Journey of Souls: Language Decisions
by Jeremy on Sep.15, 2009, under Journey of Souls
We’ve been giving a lot of thought to our choice in Programming Language for Journey of Souls. For a while, it was starting to look like we were going to end up writing everything in PHP or Python. I think we’ve made our decision (or at least are very close). It ended up coming down to a few things that PHP and Python just don’t have any out of the box support for. Things that it would be extremely stupid for us to roll our own implementations, when another language offers the feature up really well. The first of these being Events and Event Handling. The second being a way to write game scripts in a way that they can be replaced on the fly while the game is still running. Here’s some of the details from our research and decisions.
Event-driven Programming
A topic of discussion that came up during tonight’s book club pseudo-session was using a more event-driven process to control the flow of the game. We believe we would prefer a lot of interactions to be based on events, as that’s how we conceptually see them. That brought us to a head with our language choices. PHP and Python currently have no built-in way to handle events. We would have to roll our own implementation. Considering the scale of the project we’re planning to put together, those are resources and cycles that we just can’t afford to give up. We just didn’t believe that either language would be capable of managing a full-on userland Event Management implementation as well as everything we actually wanted to do in the game itself. The two languages were already fighting an uphill battle to stay on our radar, but tonight’s realization pretty much doomed them. Sort of.
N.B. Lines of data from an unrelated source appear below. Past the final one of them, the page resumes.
Glyoxylate and dicarboxylate metabolism in Prevotella oralis HGA0225
Subsystem of AGORA2 Prevotella oralis HGA0225, a genome-scale metabolic model of Prevotella oralis HGA0225, version 2.01. It holds 6 reactions and 10 genes.
Reactions are grouped by the subsystem they have in other AGORA2 strains.

reaction | equation | compartment | EC | gene rule | PMID
2H3OGL: 2-Hydroxy-3-oxoadipate glyoxylate-lyase (carboxylating) | 2-Hydroxy-3-oxoadipate + CO2 <-> 2-Oxoglutarate + glyoxylate + H+ | cytoplasm | - | WP_016665239.1 or HMPREF1475_RS03705 | -
EMGL: 3-Ethylmalate glyoxylate-lyase (CoA-butanoylating) | 3-Ethylmalate + CoA + H+ <-> Butanoyl-CoA + glyoxylate + H2O | cytoplasm | - | WP_004370514.1 | -
GLYCLTDx: Glycolate dehydrogenase (NAD) | glyoxylate + H+ + NADH -> glycolate + NAD+ | cytoplasm | 1.1.1.26 | WP_004368317.1 | -
GCALDL: Glycoaldehyde:CO2 ligase | CO2 + glycolaldehyde -> H+ + 3-hydroxypyruvate | cytoplasm | 4.1.1.40 | HMPREF1475_RS06405 | -
GLYCK2: Glycerate Kinase | ATP + D-glycerate -> D-Glycerate 2-phosphate + ADP + H+ | cytoplasm | 2.7.1.165, 2.7.1.31 | HMPREF1475_RS06490 | -
PGLYCP: Phosphoglycolate Phosphatase | 2-phosphonatoglycolate(3-) + H2O -> glycolate + phosphate | cytoplasm | 3.1.3.18 | HMPREF1475_RS07275 or WP_004369115.1 or HMPREF1475_RS00090 or HMPREF1475_RS09600 | -

Genes: WP_016665239.1, HMPREF1475_RS03705, WP_004370514.1, HMPREF1475_RS06405, HMPREF1475_RS06490, WP_004368317.1, HMPREF1475_RS07275, WP_004369115.1, HMPREF1475_RS00090, HMPREF1475_RS09600
Reactions with no subsystem in Escherichia coli str. K-12 substr. MG1655 (part 56 of 91)
Subsystem of iML1515_RBA (SchubertP/DeleteriousGenes), a genome-scale metabolic model of Escherichia coli str. K-12 substr. MG1655. It holds 5462 reactions and 1613 genes.

- 0.001 N-Formylmethionyl-tRNA + 0.507 GTP + 0.762 H2O + 0.03 L-Alanyl-tRNA(Ala) + 0.002 L-Cysteinyl-tRNA(Cys) + 0.015 L-Aspartyl-tRNA(Asp) + 0.011 L-Glutamyl-tRNA(Glu) + 0.009 L-Phenylalanyl-tRNA(Phe) + 0.026 Glycyl-tRNA(Gly) + 0.003 L-Histidyl-tRNA(His) + 0.022 L-Isoleucyl-tRNA(Ile) + 0.008 L-Lysine-tRNA (Lys) + 0.023 L-Leucyl-tRNA(Leu) + 0.009 L-Methionyl-tRNA (Met) + 0.014 L-Asparaginyl-tRNA(Asn) + 0.007 L-Prolyl-tRNA(Pro) + 0.009 L-Glutaminyl-tRNA(Gln) + 0.013 L-Arginyl-tRNA(Arg) + 0.016 L-Seryl-tRNA(Ser) + 0.011 L-Threonyl-tRNA(Thr) + 0.017 L-Valyl-tRNA(Val) + 0.004 L-Tryptophanyl-tRNA(Trp) + 0.004 L-Tyrosyl-tRNA(Tyr) + 0.253 ATP => 0.01 TRNA(Met) + 0.001 L-Methionine + 0.001 Formate + 0.507 GDP + 0.76 Phosphate + 1.014 H+ + 0.03 TRNA(Ala) + 0.002 TRNA(Cys) + 0.015 TRNA(Asp) + 0.011 TRNA (Glu) + 0.009 TRNA(Phe) + 0.026 TRNA(Gly) + 0.003 TRNA(His) + 0.022 TRNA(Ile) + 0.008 TRNA(Lys) + 0.023 TRNA(Leu) + 0.014 TRNA Asn C10H17O10PR2 + 0.007 TRNA(Pro) + 0.009 TRNA(Gln) + 0.013 TRNA(Arg) + 0.016 TRNA(Ser) + 0.011 TRNA(Thr) + 0.017 TRNA(Val) + 0.004 TRNA(Trp) + 0.004 TRNA(Tyr) + 0.253 capacity pm_translation + 0.253 ADP + 0.0253 capacity pm_folding + macromolecule b2842 (P37769) in the cytosol. production reaction for b2842 (µmol), no gene assigned.
- macromolecule b2842 (P37769) [cytosol] + 149.039 fwd efficiency 5DKGR_iso1_enzyme [cytosol] + 149.039 rev efficiency 5DKGR_iso1_enzyme [cytosol] => 0.253 compartment density for c [cytosol] + 0.253 compartment density for cell [cell]. 5DKGR_iso1_enzyme concentration (µmol), encoded by kduD.
- 0.001 N-Formylmethionyl-tRNA + 0.557 GTP + 0.837 H2O + 0.015 L-Alanyl-tRNA(Ala) + 0.005 L-Cysteinyl-tRNA(Cys) + 0.017 L-Aspartyl-tRNA(Asp) + 0.016 L-Glutamyl-tRNA(Glu) + 0.011 L-Phenylalanyl-tRNA(Phe) + 0.024 Glycyl-tRNA(Gly) + 0.012 L-Histidyl-tRNA(His) + 0.016 L-Isoleucyl-tRNA(Ile) + 0.012 L-Lysine-tRNA (Lys) + 0.015 L-Leucyl-tRNA(Leu) + 0.012 L-Methionyl-tRNA (Met) + 0.011 L-Asparaginyl-tRNA(Asn) + 0.011 L-Prolyl-tRNA(Pro) + 0.009 L-Glutaminyl-tRNA(Gln) + 0.012 L-Arginyl-tRNA(Arg) + 0.013 L-Seryl-tRNA(Ser) + 0.023 L-Threonyl-tRNA(Thr) + 0.029 L-Valyl-tRNA(Val) + 0.003 L-Tryptophanyl-tRNA(Trp) + 0.012 L-Tyrosyl-tRNA(Tyr) + 0.001 Zinc + 0.278 ATP => 0.013 TRNA(Met) + 0.001 L-Methionine + 0.001 Formate + 0.557 GDP + 0.835 Phosphate + 1.114 H+ + 0.015 TRNA(Ala) + 0.005 TRNA(Cys) + 0.017 TRNA(Asp) + 0.016 TRNA (Glu) + 0.011 TRNA(Phe) + 0.024 TRNA(Gly) + 0.012 TRNA(His) + 0.016 TRNA(Ile) + 0.012 TRNA(Lys) + 0.015 TRNA(Leu) + 0.011 TRNA Asn C10H17O10PR2 + 0.011 TRNA(Pro) + 0.009 TRNA(Gln) + 0.012 TRNA(Arg) + 0.013 TRNA(Ser) + 0.023 TRNA(Thr) + 0.029 TRNA(Val) + 0.003 TRNA(Trp) + 0.012 TRNA(Tyr) + 0.278 capacity pm_translation + 0.278 ADP + 0.0278 capacity pm_folding + macromolecule b2843 (Q46938) in the cytosol. production reaction for b2843 (µmol), no gene assigned.
- 2 macromolecule b2843 (Q46938) [cytosol] + 113.319 fwd efficiency KDUI_enzyme [cytosol] => 0.556 compartment density for c [cytosol] + 0.556 compartment density for cell [cell]. KDUI_enzyme concentration (µmol), encoded by kduI.
- 0.001 N-Formylmethionyl-tRNA + 1.505 GTP + 2.259 H2O + 0.086 L-Alanyl-tRNA(Ala) + 0.011 L-Cysteinyl-tRNA(Cys) + 0.039 L-Aspartyl-tRNA(Asp) + 0.041 L-Glutamyl-tRNA(Glu) + 0.019 L-Phenylalanyl-tRNA(Phe) + 0.06 Glycyl-tRNA(Gly) + 0.022 L-Histidyl-tRNA(His) + 0.046 L-Isoleucyl-tRNA(Ile) + 0.027 L-Lysine-tRNA (Lys) + 0.061 L-Leucyl-tRNA(Leu) + 0.022 L-Methionyl-tRNA (Met) + 0.027 L-Asparaginyl-tRNA(Asn) + 0.04 L-Prolyl-tRNA(Pro) + 0.029 L-Glutaminyl-tRNA(Gln) + 0.039 L-Arginyl-tRNA(Arg) + 0.044 L-Seryl-tRNA(Ser) + 0.047 L-Threonyl-tRNA(Thr) + 0.062 L-Valyl-tRNA(Val) + 0.008 L-Tryptophanyl-tRNA(Trp) + 0.022 L-Tyrosyl-tRNA(Tyr) + 0.001 Molybdopterin + 0.752 ATP => 0.023 TRNA(Met) + 0.001 L-Methionine + 0.001 Formate + 1.505 GDP + 2.257 Phosphate + 3.01 H+ + 0.086 TRNA(Ala) + 0.011 TRNA(Cys) + 0.039 TRNA(Asp) + 0.041 TRNA (Glu) + 0.019 TRNA(Phe) + 0.06 TRNA(Gly) + 0.022 TRNA(His) + 0.046 TRNA(Ile) + 0.027 TRNA(Lys) + 0.061 TRNA(Leu) + 0.027 TRNA Asn C10H17O10PR2 + 0.04 TRNA(Pro) + 0.029 TRNA(Gln) + 0.039 TRNA(Arg) + 0.044 TRNA(Ser) + 0.047 TRNA(Thr) + 0.062 TRNA(Val) + 0.008 TRNA(Trp) + 0.022 TRNA(Tyr) + 0.752 capacity pm_translation + 0.752 ADP + 0.0752 capacity pm_folding + macromolecule b2866 (Q46799) in the cytosol. production reaction for b2866 (µmol), no gene assigned.
Organism: Borreliella burgdorferi (strain ATCC 35210 / DSM 4680 / CIP 102532 / B31)
Category: Metabolite Pathway / Metabolic
Propagated by homology from SMP0653495

## Summary
The metabolism of 1-Acyl-sn-glycero-3-phosphoethanolamine compounds represents a tightly coordinated sequence of biosynthetic and degradative processes that connect lipid metabolism with central carbon pathways such as glycolysis. The pathway typically begins with the formation of glycerol 3-phosphate, generated through the NADPH-dependent reduction of dihydroxyacetone phosphate (DHAP) by glycerol-3-phosphate dehydrogenase, linking the lipid pathway to glycolytic intermediates. This glycerol 3-phosphate then serves as a foundational scaffold for phospholipid biosynthesis. In the first acylation step, glycerol-3-phosphate acyltransferase transfers an acyl group from a corresponding acyl-CoA (such as lauroyl-, myristoyl-, or palmitoyl-CoA) to the sn-1 position, producing a lysophosphatidic acid (LysoPA) species. A second acyl chain, typically unsaturated, is added at the sn-2 position by 1-acylglycerol-3-phosphate O-acyltransferase, forming a fully acylated phosphatidic acid (PA). This PA is then activated by CDP-diglyceride synthetase using cytidine triphosphate (CTP) to yield CDP-diacylglycerol (CDP-DG), a key intermediate in the biosynthesis of phospholipids. Through the action of phosphatidylserine synthase, L-serine is incorporated to form phosphatidylserine (PS), which is subsequently decarboxylated by phosphatidylserine decarboxylase to produce phosphatidylethanolamine (PE). This PE can then undergo N-acylation of its ethanolamine headgroup, catalyzed by phospholipase A1, which transfers an additional acyl group (often saturated) from an acyl-CoA to form 1-Acyl-sn-glycero-3-phosphoethanolamine (N-acyl-PE). At this point, the N-acyl-PE molecule may function as a membrane-associated signaling or structural lipid. However, it can also be routed back into central metabolism. Glycerophosphoryl diester phosphodiesterase hydrolyzes the compound to yield 1-acyl-sn-glycerol 3-phosphate, ethanolamine, and a proton. The liberated ethanolamine is further catabolized by ethanolamine ammonia-lyase, which converts it into acetaldehyde and ammonia. Acetaldehyde is then oxidized by acetaldehyde dehydrogenase in the presence of NAD⁺ and Coenzyme A to form acetyl-CoA, a core metabolic intermediate that feeds directly into the TCA cycle or glycolysis via the acetyl-CoA.

Pathway: 1-Acyl-sn-glycero-3-phosphoglycerol (N-C14:0) metabolism (SMP0701696)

C#, IronPython, and the Dynamic Language Runtime
That sort of brought us down to the two options that we were sort of avoiding up to this point. Not because we’re not capable in either or because we have any particular gripe against them, just simply because we believed we could get more done faster in PHP or Python. The two options I speak of are C# are Java. Well, the heading above this section sort of gives it away, but we didn’t pick Java. Not having any experience with it personally, I’ve heard a lot of bad things about Java’s event model. While I have personal experience with C#’s event model, and have heard a lot of good things about it. Not to mention the fact that I have some good things to say about it, but that’s sort of beyond the scope of this post.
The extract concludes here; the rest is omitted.